Kawan-kawan Imam Ahmad berkata, “Jika bermukim untuk jihad melawan
musuh, atau dipenjara oleh pihak penguasa, atau karena sakit, maka boleh
mengqashar; baik bermukim untuk keperluan itu yang menurut perkiraan akan
berjalan lama atau sebentar. Inilah yang benar (menurut Ibnul Qayyim), akan
tetapi sayangnya mereka membuat syarat yang tidak ada dalilnya baik dari Al
Qur’an maupun As Sunnah, demikian pula dari ijma maupun praktek sahabat. Mereka
mengatakan, bahwa syaratnya selesai keperluannya dalam waktu yang tidak
memutuskan hukum safar, yaitu kurang dari empat hari.
Ibnul Qayyim melanjutkan kata-katanya, “Dari manakah syarat yang
kalian buat ini, sedangkan Nabi shallallahu alaihi wa sallam ketika bermukim
lebih dari empat hari, Beliau tetap mengqashar shalat, seperti ketika di Mekah
dan Tabuk, Beliau tidak bersabda apa-apa dan tidak menerangkan kepada mereka
bahwa Beliau tidak berniat mukim lebih dari empat hari, sedangkan Beliau tahu
bahwa perbuatan Beliau akan menjadi panutan bagi umatnya, dimana mereka akan
mengikuti Beliau dengan mengqashar shalat dalam waktu mukimnya. Namun ternyata
Beliau tidak bersabda apa-apa walaupun sepatah atau dua patah kata, Beliau
tidak mengatakan ‘jangan mengqashar shalat jika bermukim lebih dari empat hari,
padahal penjelasan tentang ini sangat penting sekali. Demikian pula para
sahabat setelahnya mengikuti Beliau dan tidak berkata apa-apa kepada orang yang
ikut shalat bersamanya.
Imam Malik dan Syafi’i berkata, “Jika berniat mukim lebih dari
empat hari, maka ia menyempurnakan, dan jika kurang, maka mengqashar shalat.”

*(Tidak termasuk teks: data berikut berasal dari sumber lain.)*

# Two-component system - Pseudomonas aeruginosa PA38182
KEGG pathway paeu02020
Organism: Pseudomonas aeruginosa PA38182 (Prokaryotes > Bacteria > other Gammaproteobacteria > Pseudomonas)
Only part of this genome's gene assignments is listed here.
Class: Environmental Information Processing > Signal transduction

Two-component signal transduction systems enable bacteria to sense, respond, and adapt to changes in their environment or in their intracellular state. Each two-component system consists of a sensor protein-histidine kinase (HK) and a response regulator (RR). In the prototypical two-component pathway, the sensor HK phosphorylates its own conserved His residue in response to a signal(s) in the environment. Subsequently, the phosphoryl group of HK is transferred onto a specific Asp residue on the RR. The activated RR can then effect changes in cellular physiology, often by regulating gene expression. Two-component pathways thus often enable cells to sense and respond to stimuli by inducing changes in transcription.

## Interactions and regulation (reference wiring, genes placed by orthology)
- Key: -> activation, -| inhibition, => induced expression, =| repressed expression, --- binding, -+- dissociation, ..> indirect effect, -/- lost interaction, ... state change.
- Orthophosphate is linked to phoR (relation type not given)
- phoR -> phoB (phosphorylation)
- phoB => phoA
- Nitrate/Nitrite is linked to narX (relation type not given)
- narX -> narL (phosphorylation)
- narL => narG; narH_2; narI
- Magnesium cation is linked to phoQ (relation type not given)
- phoQ -> phoP (phosphorylation)
- phoP => BN889_02299 [pagO]
- Polymyxin B is linked to phoQ (relation type not given)
- Potassium cation is linked to envZ (relation type not given)
- envZ -> ompR (phosphorylation)
- creC -> creB (phosphorylation)
- rsmA => gacS
- gacS -> gacA (phosphorylation)
- Copper is linked to copS group (copS, BN889_01526 [cusS], BN889_02749 [cusS], BN889_05437 [cusS], BN889_06921 [cusS]) (relation type not given)
- copS group -> irlR group (irlR, BN889_01525 [cusR], BN889_02748 [cusR], BN889_03118 [cusR], BN889_06920 [cusR]) (phosphorylation)
- irlR group => BN889_03140 [cusA]
- BN889_02845 [evgS]/two-compo -> rocA1/BN889_00068 [evgA]/BN889_03400 [evgA] (phosphorylation)
- L-Noradrenaline/L-Adrenaline -> pmrB/BN889_02710 [qseC]
- pmrB/BN889_02710 [qseC] -> BN889_02709 [qseB] (phosphorylation)
- BN889_02709 [qseB] => fliC; fliA; motC/motA
- Potassium cation -> kdpD
- pprA -> pprB (phosphorylation)
- pprB => cupC3 group (cupC3, cupA3, cupB3, BN889_05179 [cupE], BN889_05180 [cupE], BN889_05181 [cupE], BN889_05184 [cupE], BN889_05182 [fimC], BN889_05183 [fimD]); flp; rcpC group (rcpC, rcpA, tadZ, tadA, tadB, tadC, tadD, tadG_2)
- Nitrogen is linked to ntrB (relation type not given)
- Succinate/(S)-Malate/L-Aspartate is linked to BN889_05745 [dctB] (relation type not given)
- pilS -> the complex of pilR + rpoN (phosphorylation)
- the complex of pilR + rpoN => pilA
- BN889_06093 [kinB] -> algB (phosphorylation)
- algB => algD
- L-Noradrenaline/L-Adrenaline is linked to pmrB/BN889_02710 [qseC] (relation type not given)
- the complex of pilJ + chpA_1 + pilI -> pilG; pilH (phosphorylation)
- the complex of BN889_00231 [cheA]/BN889_01547 [cheA] + aer_2/BN889_00233 [mcp]/BN889_05633 [mcp] + BN889_00230 [cheW] -> BN889_01544 [cheY]; BN889_00226 [cheB]/BN889_01548 [cheB]; BN889_03719 [cheV] (phosphorylation)
- BN889_00226 [cheB]/BN889_01548 [cheB] -| aer_2/BN889_00233 [mcp]/BN889_05633 [mcp] (demethylation)
- BN889_00228 [cheR]/BN889_03718 [cheR] -> aer_2/BN889_00233 [mcp]/BN889_05633 [mcp] (methylation)
- Colistin (INN)/Polymyxin B (INN) is linked to BN889_01932 [parS] (relation type not given)
- BN889_01932 [parS] -> BN889_01933 [parR] (phosphorylation)
- BN889_01933 [parR] =| oprD/opdB/BN889_00243 [oprD]
- BN889_01933 [parR] => BN889_02201 [mexX]; BN889_02198 [mexY]
- the complex of wspA + wspD + wspE -> wspR; BN889_04095 [wspF] (phosphorylation)
- BN889_04095 [wspF] -| wspA (demethylation)
- wspR is linked to 3',5'-Cyclic diGMP (relation type not given)
- chpA_1 -> chpB (phosphorylation)
- chpB -| pilJ (demethylation)
- pilK -> pilJ (methylation)
- Fe-enterobactin is linked to pfeS/BN889_00976 [pfeS] (relation type not given)
- wspC -> wspA (methylation)
- algZ -> algR (phosphorylation)
- algR => algD
- fleQ => fleS
- fleS -> fleR (phosphorylation)
- rpoN => fleS
- rpoN => BN889_01443 [aauS]
- L-Glutamate is linked to BN889_01443 [aauS] (relation type not given)
- flgM -| fliA

## Genes
- BN889_03855: malate dehydrogenase [K00027; EC 1.1.1.38]
- algD (BN889_03910): GDP-mannose 6-dehydrogenase AlgD [K00066; EC 1.1.1.132]
- narG (BN889_04303): respiratory nitrate reductase subunit alpha [K00370; EC 1.7.5.1, 1.7.99.-]
- narH_2 (BN889_04302): respiratory nitrate reductase subunit beta [K00371; EC 1.7.5.1, 1.7.99.-]
- narI (BN889_04299): respiratory nitrate reductase gamma chain [K00374; EC 1.7.5.1, 1.7.99.-]
- BN889_01662: cbb3-type cytochrome c oxidase subunit I [K00404; EC 7.1.1.9]
- BN889_02003: cbb3-type cytochrome c oxidase subunit I [K00404; EC 7.1.1.9]
- BN889_01663: putative cytochrome c [K00406]
- BN889_01664: cytochrome c oxidase subunit [K00407]
- BN889_04926: putative iron-sulfur protein [K00411; EC 7.1.1.8]
- BN889_04925: putative cytochrome b [K00412]
- cioA (BN889_04364): cyanide insensitive terminal oxidase [K00425; EC 7.1.1.7]
- cioB (BN889_04363): cyanide insensitive terminal oxidase [K00426; EC 7.1.1.7]
- BN889_00228: putative chemotaxis protein methyltransferase [K00575; EC 2.1.1.80]
- BN889_03718: putative chemotaxis protein methyltransferase [K00575; EC 2.1.1.80]
- BN889_01860: acetyl-CoA acetyltransferase [K00626; EC 2.3.1.9]
- atoB (BN889_02178): acetyl-CoA acetyltransferase [K00626; EC 2.3.1.9]
- BN889_02786: putative acyl-CoA thiolase [K00626; EC 2.3.1.9]
- BN889_04359: putative acyl-CoA thiolase [K00626; EC 2.3.1.9]
- BN889_05326: acetyl-CoA acetyltransferase [K00626; EC 2.3.1.9]
- glnD (BN889_04049): PII uridylyl-transferase [K00990; EC 2.7.7.59]
- phoA (BN889_03657): alkaline phosphatase [K01077; EC 3.1.3.1]
- BN889_04343: putative phosphatase or phosphodiesterase [K01113; EC 3.1.3.1]
- BN889_01753: glutaminase [K01425; EC 3.5.1.2]
- ampC_2 (BN889_07150): beta-lactamase [K01467; EC 3.5.2.6]
- kdpA (BN889_01747): potassium-transporting ATPase potassium-binding subunit [K01546]
- kdpB (BN889_01748): potassium-transporting ATPase subunit B [K01547; EC 7.2.2.6]
- kdpC (BN889_01749): potassium-transporting ATPase KdpC subunit [K01548]
- spuB (BN889_00349): putative glutamine synthetase [K01915; EC 6.3.1.2]
- BN889_01677: putative glutamine synthetase [K01915; EC 6.3.1.2]
- BN889_02222: putative glutamine synthetase [K01915; EC 6.3.1.2]
- BN889_03727: putative glutamine synthetase [K01915; EC 6.3.1.2]
- glnA (BN889_05689): glutamine synthetase [K01915; EC 6.3.1.2]
- BN889_06137: putative glutamine synthetase [K01915; EC 6.3.1.2]
- BN889_06693: putative glutamine synthetase [K01915; EC 6.3.1.2]
- BN889_00162: putative cytochrome oxidase assembly protein [K02259; EC 1.17.99.9]
- rcpC (BN889_04789): RcpC [K02279]
- rcpA (BN889_04788): protein RcpA [K02280]
- tadZ (BN889_04787): protein TadZ [K02282]
- tadA (BN889_04786): TadA ATPase [K02283; EC 7.4.2.8]
- dnaA (BN889_00026): chromosomal replication initiator protein [K02313]
- flgM (BN889_03721): protein FlgM [K02398]
- fliA (BN889_01543): flagellar biosynthesis sigma factor [K02405]
- fliC (BN889_01160): flagellin type B [K02406]
- motC (BN889_01549): flagellar motor protein [K02556]
- motA (BN889_05494): flagellar motor protein MotA [K02556]
- pilA (BN889_07293): type 4 fimbrial PilA [K02650]
- flp (BN889_04790): type IVb pilin, Flp [K02651]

Abu Hanifah berkata, “Jika berniat mukim selama lima bekas hari,
maka ia menyempurnakan, dan jika berniat mukim kurang dari itu, maka ia
mengqashar shalat.” Ini juga merupakan madzhab Al Laits bin Sa’ad, dan telah
diriwayatkan demikian dari tiga orang sahabat, yaitu Umar, anaknya, dan Ibnu
Abbas.
Sa’id bin Al Musayyib berkata, “Jika engkau bermukim empat hari,
maka shalatlah empat rakaat.” Dari beliau juga ada pendapat yang sama dengan
pendapat Abu Hanifah.
Ali bin Abi Thalib radhiyallahu anhu berkata, “Jika bermukim
selama sepuluh hari, maka ia sempurnakan.” Ada juga riwayat demikian dari Ibnu
Abbas.
Al Hasan berkata, “Tetap mengqashar selama belum kembali ke tempat
semula.”
Aisyah radhiyallahu anha berkata, “Tetap mengqashar selama belum
menaruh bekal dan wadahnya.”
Adapun para imam yang empat rahimahumullah sepakat, bahwa apabila
seseorang bermukim karena suatu keperluan yang harus ia selesaikan, dimana ia mengatakan
‘hari ini (atau besok) ia akan pulang’ maka ia tetap mengqashar shalat
selamanya, hanyasaja Imam Syafi’i berdasarkan salah satu pendapatnya
mengatakan, bahwa orang ini tetap mengqashar sampai tujuh atau delapan belas
hari, dan tidak lagi mengqashar setelahnya.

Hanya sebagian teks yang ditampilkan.